17-16-1114. Consolidation of domestic and foreign corporations

(a) One (1) or more foreign corporations and one (1) or more domestic corporations may be consolidated in the following manner, if the consolidation is permitted by the laws of the state under which each foreign corporation is organized:

(i) Each domestic corporation shall comply with the provisions of this act with respect to the consolidation of domestic corporations and each foreign corporation shall comply with the applicable provisions of the laws of the state under which it is organized;

(ii) If the new corporation in a consolidation is to be governed by the laws of any state other than Wyoming, it shall comply with the provisions of this act with respect to foreign corporations if it is to transact business in Wyoming, and in every case it shall file with the secretary of state of Wyoming:

(A) An agreement that it may be served with process in Wyoming in any proceeding for the enforcement of any obligation of any domestic corporation which is a party to such consolidation and in any proceeding for the enforcement of the rights of a dissenting shareholder of any such domestic corporation against the new corporation;

(B) An irrevocable appointment of the secretary of state of Wyoming as its agent to accept service of process in any such proceeding; and

(C) An agreement that it will promptly pay to the dissenting shareholders of any such domestic corporation the amount, if any, to which they shall be entitled under the provisions of this act with respect to the rights of dissenting shareholders.

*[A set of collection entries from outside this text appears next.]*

reaction | equation | compartment | EC | gene rule | PMID
2hh24dd hydratase | H2O + 2-Hydroxyhepta-2-4-dienedioate -> 2,4-Dihydroxyhept-2-enedioate | cytosol | - | WP_092550628.1 | -
2,4-dihydroxyhept-2-ene-1,7-dioic acid aldolase | 2,4-Dihydroxyhept-2-enedioate -> Pyruvate + Succinic semialdehyde | cytosol | 4.1.2.52 | WP_092550631.1 | -
Methylisocitrate lyase | Methylisocitrate <-> Pyruvate + Succinate | cytosol | 4.1.3.30 | WP_092549769.1 | -
Arabinose-5-phosphate isomerase | D-Ribulose 5-phosphate <-> D-Arabinose 5-phosphate | cytosol | 5.3.1.13 | WP_092549173.1 | -
Alpha-amylase | 1,4-alpha-D-glucan -> Maltohexaose | cytosol | - | - | -
Amylomaltase (maltohexaose) | Maltose + Maltohexaose -> D-Glucose + Maltoheptaose | cytosol | 2.4.1.25 | WP_092552072.1 | -
Xylose isomerase | D-Glucose <-> D-Fructose | cytosol | 5.3.1.5 | - | -
Maltodextrin phosphorylase (maltoheptaose) | Maltoheptaose + Phosphate <-> D-Glucose 1-phosphate + Maltohexaose | cytosol | 2.4.1.1 | WP_092552075.1 | -
Maltodextrin phosphorylase (maltopentaose) | Maltopentaose + Phosphate <-> D-Glucose 1-phosphate + Maltotetraose | cytosol | 2.4.1.1 | WP_092552075.1 | -
Maltodextrin phosphorylase (maltohexaose) | Maltohexaose + Phosphate <-> D-Glucose 1-phosphate + Maltopentaose | cytosol | 2.4.1.1 | WP_092552075.1 | -
Phosphoglucomutase | D-Glucose 1-phosphate <-> D-Glucose 6-phosphate | cytosol | 5.4.2.5 | WP_092552087.1 or WP_092552545.1 | -
Amylomaltase (maltopentaose) | Maltose + Maltopentaose -> D-Glucose + Maltohexaose | cytosol | 2.4.1.25 | WP_092552072.1 | -
Amylomaltase (maltotetraose) | Maltose + Maltotetraose -> D-Glucose + Maltopentaose | cytosol | 2.4.1.25 | WP_092552072.1 | -
Maltodextrin glucosidase (maltotetraose) | H2O + Maltotetraose -> D-Glucose + Maltotriose | cytosol | - | - | -
Amylomaltase (maltotriose) | Maltose + Maltotriose -> D-Glucose + Maltotetraose | cytosol | 2.4.1.25 | WP_092552072.1 | -
Maltodextrin glucosidase (maltotriose) | H2O + Maltotriose -> D-Glucose + Maltose | cytosol | 3.2.1.20 | - | -
N-acetylmuramate 6-phosphate hydrolase | N-acetylmuramate 6-phosphate + H2O -> N-Acetyl-D-glucosamine 6-phosphate + D-Lactate | cytosol | 4.2.1.126 | WP_092553465.1 | -
N-acetylglucosamine-6-phosphate deacetylase | N-Acetyl-D-glucosamine 6-phosphate + H2O -> Acetate + D-Glucosamine 6-phosphate | cytosol | 3.5.1.25 | WP_092550823.1 | -
Glucosamine-6-phosphate deaminase | D-Glucosamine 6-phosphate + H2O -> D-Fructose 6-phosphate + Ammonium | cytosol | 3.5.99.6 | WP_092550826.1 | -
Mannose-6-phosphate isomerase | D-Mannose 6-phosphate <-> D-Fructose 6-phosphate | cytosol | 5.3.1.8 | WP_092553415.1 | -
N-acetylmannosamine 6-phosphate epimerase | N-Acetyl-D-mannosamine 6-phosphate <-> N-Acetyl-D-glucosamine 6-phosphate | cytosol | 5.1.3.9 | - | -
Alcohol dehydrogenase (glycerol) | D-Glyceraldehyde + H+ + NADH <-> Glycerol + NAD+ | cytosol | 1.1.1.72 | WP_092547988.1 | -
Glycerol dehydrogenase | Glycerol + NAD+ -> Dihydroxyacetone + H+ + NADH | cytosol | 1.1.1.6 | WP_092548307.1 | -
Glycerol kinase | ATP + Glycerol -> ADP + Glycerol 3-phosphate + H+ | cytosol | 2.7.1.30 | WP_092553170.1 | -
Glycerol-3-phosphate dehydrogenase (NADP) | Glycerol 3-phosphate + NADP+ <-> Dihydroxyacetone phosphate + H+ + NADPH | cytosol | 1.1.1.94 | WP_092552349.1 | -
Tagatose-bisphosphate aldolase | D-Tagatose 1,6-biphosphate <-> Dihydroxyacetone phosphate + Glyceraldehyde 3-phosphate | cytosol | 4.1.2.40 | - | -
Aldehyde dehydrogenase (phenylacetaldehyde, NAD) | H2O + NAD+ + Phenylacetaldehyde <-> 2 H+ + NADH + Phenylacetic acid | cytosol | 1.2.1.5 | WP_092551351.1 | -
Phenylacetate-CoA ligase | ATP + CoA + Phenylacetic acid -> AMP + Phenylacetyl-CoA + Diphosphate | cytosol | 6.2.1.30 | WP_092552563.1 or WP_092553318.1 or WP_092553989.1 | -
Ring 1,2-phenylacetyl-CoA epoxidase (NADPH) | H+ + NADPH + O2 + Phenylacetyl-CoA -> H2O + NADP+ + Ring 1,2-epoxyphenylacetyl-CoA | cytosol | - | WP_092552578.1 and WP_092552581.1 and WP_092552584.1 and WP_092552587.1 and WP_092552590.1 | -
Ring 1,2-epoxyphenylacetyl-CoA isomerase (oxepin-CoA forming) | Ring 1,2-epoxyphenylacetyl-CoA <-> 2-oxepin-2(3H)-ylideneacetyl-CoA | cytosol | - | WP_092552572.1 | -
Oxepin-CoA hydrolase/ 3-oxo-5,6-dehydrosuberyl-CoA semialdehyde dehydrogenase (NADP+) | 2-oxepin-2(3H)-ylideneacetyl-CoA + 2 H2O + NADP+ -> 3-oxo-5,6-dehydrosuberyl-CoA + 2 H+ + NADPH | cytosol | - | WP_092552593.1 | -
3-oxo-5,6-dehydrosuberyl-CoA thiolase | 3-oxo-5,6-dehydrosuberyl-CoA + CoA -> 2,3-dehydroadipyl-CoA + Acetyl-CoA | cytosol | 2.3.1.223 | WP_092552566.1 and WP_092552572.1 | -
2,3-dehydroadipyl-CoA hydratase | 2,3-dehydroadipyl-CoA + H2O <-> (3S)-3-Hydroxyadipyl-CoA | cytosol | 4.2.1.17 | WP_092549847.1 or WP_092552575.1 or WP_092554089.1 | -
3-hydroxyadipyl-CoA dehydrogenase (NAD+) | (3S)-3-Hydroxyadipyl-CoA + NAD+ <-> H+ + NADH + 3-Oxoadipyl-CoA | cytosol | 1.1.1.35 | - | -
Allantoate amidohydrolase | Allantoate + 2 H+ + 2 H2O -> CO2 + 2 Ammonium + (-)-Ureidoglycolate | cytosol | 3.5.3.9 | - | -
L-fucose isomerase | D Arabinose <-> D-Ribulose | cytosol | 5.3.1.3 | WP_092547470.1 | -
3,5-cyclic-nucleotide phosphodiesterase | H2O + Cyclic diguanosine monophosphate -> H+ + 5-Phosphoguanylyl(3->5)guanosine | cytosol | - | WP_092548840.1 or WP_092549364.1 or WP_092550420.1 or WP_092550526.1 | -
Cytidine hydrolase | Cytidine + H2O -> Cytosine + D-Ribose | cytosol | 3.2.2.8 | WP_092551345.1 | -
Ribokinase | ATP + D-Ribose -> ADP + H+ + Alpha-D-Ribose 5-phosphate | cytosol | 2.7.1.15 | WP_092554387.1 or WP_092554405.1 | -
Phosphopentomutase | Alpha-D-Ribose 1-phosphate <-> Alpha-D-Ribose 5-phosphate | cytosol | 5.4.2, 5.4.2.2, 5.4.2.7 | WP_092550209.1 | -
Diacetylchitobiose-6-phosphate hydrolase | Diacetylchitobiose-6-phosphate + H2O -> N-Acetyl-D-glucosamine + N-Acetyl-D-glucosamine 6-phosphate | cytosol | - | - | -
2-dehydro-3-deoxygluconokinase | 2-Dehydro-3-deoxy-D-gluconate + ATP -> 2-Dehydro-3-deoxy-D-gluconate 6-phosphate + ADP + H+ | cytosol | 2.7.1.45 | - | -
Deoxyribokinase | ATP + Deoxyribose -> 2-Deoxy-D-ribose 5-phosphate + ADP + H+ | cytosol | 2.7.1.15 | WP_092554405.1 | -
Deoxyribose-phosphate aldolase | 2-Deoxy-D-ribose 5-phosphate -> Acetaldehyde + Glyceraldehyde 3-phosphate | cytosol | 4.1.2.4 | WP_092550212.1 | -
Phosphopentomutase 2 (deoxyribose) | 2-Deoxy-D-ribose 1-phosphate <-> 2-Deoxy-D-ribose 5-phosphate | cytosol | 5.4.2.7 | WP_092550209.1 | -
D(-)-tartrate dehydratase | D-tartrate -> H2O + Oxaloacetate | cytosol | 4.2.1.81 | WP_092547286.1 | -
2-methylcitrate synthase | H2O + Oxaloacetate + Propanoyl-CoA -> 2-Methylcitrate + CoA + H+ | cytosol | 2.3.3.5 | WP_092549766.1 | -
2-methylcitrate dehydratase | 2-Methylcitrate -> Cis-2-Methylaconitate + H2O | cytosol | 4.2.1.79 | WP_092549763.1 | -
2-methylisocitrate dehydratase | Cis-2-Methylaconitate + H2O <-> Methylisocitrate | cytosol | 4.2.1.99 | WP_092549778.1 or WP_092554140.1 | -
Fatty acid oxidation (Butanoyl-CoA ) | Butanoyl-CoA + FAD + H2O + NAD+ -> Acetoacetyl-CoA + FADH2 + H+ + NADH | cytosol | - | WP_092551808.1 and WP_092554089.1 | -
Beta-fructofuranosidase | H2O + Sucrose 6-phosphate -> D-Fructose + D-Glucose 6-phosphate | cytosol | 3.2.1.26 | WP_092552827.1 | -
Fructose-1-phosphate kinase | ATP + D-Fructose 1-phosphate -> ADP + D-Fructose 1,6-bisphosphate + H+ | cytosol | 2.7.1.56 | WP_092548749.1 | -
Glycerol-2-phosphate phosphatase | Glycerol 2-phosphate + H2O -> Glycerol + Phosphate | cytosol | 3.1.3.19 | WP_092550184.1 | -
L-galactonate oxidoreductase | L-Galactonate + NAD+ -> H+ + NADH + D-Tagaturonate | cytosol | 1.1.1. | - | -
Glucuronate isomerase (D-galacturonate) | D-Galacturonate <-> D-Tagaturonate | cytosol | 5.3.1.12 | - | -
Aldose-1-epimerase | Beta D-Galactose -> D-Galactose | periplasm | 5.1.3.3 | - | -
Galactitol-1-phosphate dehydrogenase | Galactitol 1-phosphate + NAD+ <-> H+ + NADH + D-Tagatose 6-phosphate | cytosol | 1.1.1.251, 1.1.1. | WP_092553055.1 | -
Phosphofructokinase | ATP + D-Tagatose 6-phosphate -> ADP + H+ + D-Tagatose 1,6-biphosphate | cytosol | 2.7.1.56 | WP_092548749.1 or WP_092553624.1 | -
Hydroxypyruvate reductase (NADH) | H+ + Hydroxypyruvate + NADH -> (R)-Glycerate + NAD+ | cytosol | 1.1.1.81 | WP_092547916.1 or WP_092553321.1 | -
Hydroxypyruvate reductase (NADPH) | H+ + Hydroxypyruvate + NADPH -> (R)-Glycerate + NADP+ | cytosol | 1.1.1.81 | WP_092547916.1 or WP_092553321.1 | -
Lactaldehyde dehydrogenase | H2O + L-Lactaldehyde + NAD+ -> 2 H+ + L-Lactate + NADH | cytosol | 1.2.1.22 | WP_092547988.1 | -
Lacaldehyde reductase (S-propane-1,2-diol forming) | H+ + L-Lactaldehyde + NADH <-> (S)-Propane-1,2-diol + NAD+ | cytosol | 1.1.1.77 | WP_092554236.1 | -
2-oxopent-4-enoate hydratase | H2O + 2-Oxopent-4-enoate -> 4-Hydroxy-2-oxopentanoate | cytosol | 4.2.1.80 | WP_092550628.1 | -
4-hydroxy-2-oxopentanoate aldolase | 4-Hydroxy-2-oxopentanoate -> Acetaldehyde + Pyruvate | cytosol | 4.1.3.39 | - | -
Phosphoglycolate phosphatase | 2-Phosphoglycolate + H2O -> Glycolate + Phosphate | cytosol | 3.1.3.18 | WP_092550998.1 or WP_092552702.1 | -
Ribose 5-phosphate phosphatase | H2O + Alpha-D-Ribose 5-phosphate -> Phosphate + D-Ribose | periplasm | - | - | -
Sucrose hydrolyzing enzyme | H2O + Sucrose -> D-Fructose + D-Glucose | cytosol | 3.2.1.48 | WP_092552827.1 | -
Trehalose-6-phosphate hydrolase | H2O + Alpha,alpha'-Trehalose 6-phosphate -> D-Glucose 6-phosphate + D-Glucose | cytosol | 3.2.1.93 | WP_092553839.1 | -
UDP-N-acetyl-D-galactosamine pyrophosphohydrolase (periplasm) | H2O + UDP-N-acetyl-D-galactosamine -> N-Acetyl-D-galactosamine 1-phosphate + 2 H+ + UMP | periplasm | 3.6.1.45 | WP_092548703.1 | -
UDP-N-acetyl-D-glucosamine pyrophosphohydrolase (periplasm) | H2O + UDP-N-acetyl-D-glucosamine -> N-Acetyl-D-glucosamine 1-phosphate + 2 H+ + UMP | periplasm | 3.6.1.45 | WP_092548703.1 | -
UDPglucose 4-epimerase | UDPglucose <-> UDPgalactose | cytosol | 5.1.3.2 | WP_092548492.1 | -
UDPgalactose pyrophosphohydrolase | H2O + UDPgalactose -> Alpha-D-Galactose 1-phosphate + 2 H+ + UMP | periplasm | 3.6.1.45 | WP_092548703.1 | -
UDPglucose pyrophosphohydrolase | H2O + UDPglucose -> D-Glucose 1-phosphate + 2 H+ + UMP | periplasm | 3.6.1.9 | WP_092548703.1 | -
UDP-D-glucuronate pyrophosphohydrolase (periplasm) | H2O + UDP-D-glucuronate -> D-Glucuronate 1-phosphate + 2 H+ + UMP | periplasm | - | WP_092548703.1 | -
Uridine hydrolase | H2O + Uridine -> D-Ribose + Uracil | cytosol | 3.2.2.3 | WP_092551345.1 | -
Xylose isomerase | D-Xylose <-> D-Xylulose | cytosol | 5.3.1.5 | - | -
Xylulokinase | ATP + D-Xylulose -> ADP + H+ + D-Xylulose 5-phosphate | cytosol | 2.7.1.17 | WP_092553504.1 | -
Acetate-CoA ligase (ADP-forming) | ATP + CoA + Propionate (n-C3:0) -> ADP + Phosphate + Propanoyl-CoA | cytosol | 6.2.1.13 | WP_092549760.1 or WP_092552681.1 | -
Phosphate acetyltransferase | Phosphate + Propanoyl-CoA -> CoA + Propanoyl phosphate | cytosol | 2.3.1.8 | WP_092548911.1 | -
Propionate kinase | ADP + Propanoyl phosphate <-> ATP + Propionate (n-C3:0) | cytosol | 2.7.2.15 | - | -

17-16-1115. Conversion of corporation to limited liability company

(a) A domestic corporation may be converted to a domestic limited liability company pursuant to chapter 26 of this title.

(b) A foreign corporation may be converted to a domestic limited liability company pursuant to chapter 26 of this title.

(c) Repealed By Laws 2009, Ch. 115, 3.

(d) After the conversion is approved by the shareholders, the limited liability company shall file articles of organization which satisfy the requirements of W.S. 17-29-201 and include:

(i) A statement that the corporation was converted to a limited liability company;

(ii) Its former name;

(iii) The state of formation and the date of organization; and

(iv) A statement of the number of votes cast by the shareholders for and against conversion and if the vote is less than unanimous, the number or percentage required to approve the conversion under the articles of incorporation or bylaws.

(e) The conversion takes effect when the articles of organization are filed or at any later date specified in the articles.

17-16-1116. Effect of conversion

(a) Upon conversion:

(i) All property owned by the corporation remains in the limited liability company;

(ii) All obligations of the converting corporation continue as obligations of the resulting limited liability company; and

(iii) An action or proceeding pending against the converting corporation may be continued as if the conversion had not occurred.